**PROMPT:**
The data below is to be returned in full and exactly.

**DATA EXCERPTS:**
One subsystem of 1262804.0 (lanl/friendlyNets), a genome-scale metabolic model of Clostridium sp. CAG:417: 7 reactions.
The model file names no subsystems; reactions are grouped by the subsystem or pathway that their identifiers have in BiGG, VMH, KEGG or MetaCyc.

1. (R)-Mevalonate:NADP+ oxidoreductase (CoA acylating), EC 1.1.1.34
   2 NADPH + 2 H+ + HMG-CoA -> Mevalonic acid + 2 NADP + CoA  (cytosol)

2. isopentenyl phosphate kinase, EC 2.7.4.-, 2.7.4.26
   ATP + H+ + Isopentenyl phosphate -> ADP + Isopentenyldiphosphate  (cytosol)

3. Isopentenyl-diphosphate delta3-delta2-isomerase, EC 5.3.3.2
   Isopentenyldiphosphate -> DMAPP  (cytosol)

4. Dimethylallyl-diphosphate:isopentenyl-diphosphate, EC 2.5.1.1
   Isopentenyldiphosphate + DMAPP -> Geranyldiphosphate + PPi + H+  (cytosol)

5. Geranyl-diphosphate:isopentenyl-diphosphate geranyltrans-transferase, EC 2.5.1.10
   Isopentenyldiphosphate + Geranyldiphosphate -> PPi + H+ + Farnesyldiphosphate  (cytosol)

6. (2E,6E)-farnesyl-diphosphate:isopentenyl-diphosphate farnesyltranstransferase (adding 4 isopentenyl units), EC 2.5.1.30
   4 Isopentenyldiphosphate + Farnesyldiphosphate -> 4 PPi + 4 H+ + all-trans-Heptaprenyl diphosphate  (cytosol)

7. (2E,6E)-farnesyl-diphosphate:isopentenyl-diphosphate cistransferase (adding 8 isopentenyl units), EC 2.5.1.31
   7 Isopentenyldiphosphate + trans,trans,cis-Geranylgeranyl diphosphate -> 7 PPi + 7 H+ + Bactoprenyl diphosphate  (cytosol)

Subsystem: Terpenoid backbone biosynthesis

**ANSWER SECTION:**
One subsystem of 1262804.0 (lanl/friendlyNets), a genome-scale metabolic model of Clostridium sp. CAG:417: 7 reactions.
The model file names no subsystems; reactions are grouped by the subsystem or pathway that their identifiers have in BiGG, VMH, KEGG or MetaCyc.

1. (R)-Mevalonate:NADP+ oxidoreductase (CoA acylating), EC 1.1.1.34
   2 NADPH + 2 H+ + HMG-CoA -> Mevalonic acid + 2 NADP + CoA  (cytosol)

2. isopentenyl phosphate kinase, EC 2.7.4.-, 2.7.4.26
   ATP + H+ + Isopentenyl phosphate -> ADP + Isopentenyldiphosphate  (cytosol)

3. Isopentenyl-diphosphate delta3-delta2-isomerase, EC 5.3.3.2
   Isopentenyldiphosphate -> DMAPP  (cytosol)

4. Dimethylallyl-diphosphate:isopentenyl-diphosphate, EC 2.5.1.1
   Isopentenyldiphosphate + DMAPP -> Geranyldiphosphate + PPi + H+  (cytosol)

5. Geranyl-diphosphate:isopentenyl-diphosphate geranyltrans-transferase, EC 2.5.1.10
   Isopentenyldiphosphate + Geranyldiphosphate -> PPi + H+ + Farnesyldiphosphate  (cytosol)

6. (2E,6E)-farnesyl-diphosphate:isopentenyl-diphosphate farnesyltranstransferase (adding 4 isopentenyl units), EC 2.5.1.30
   4 Isopentenyldiphosphate + Farnesyldiphosphate -> 4 PPi + 4 H+ + all-trans-Heptaprenyl diphosphate  (cytosol)

7. (2E,6E)-farnesyl-diphosphate:isopentenyl-diphosphate cistransferase (adding 8 isopentenyl units), EC 2.5.1.31
   7 Isopentenyldiphosphate + trans,trans,cis-Geranylgeranyl diphosphate -> 7 PPi + 7 H+ + Bactoprenyl diphosphate  (cytosol)

Subsystem: Terpenoid backbone biosynthesis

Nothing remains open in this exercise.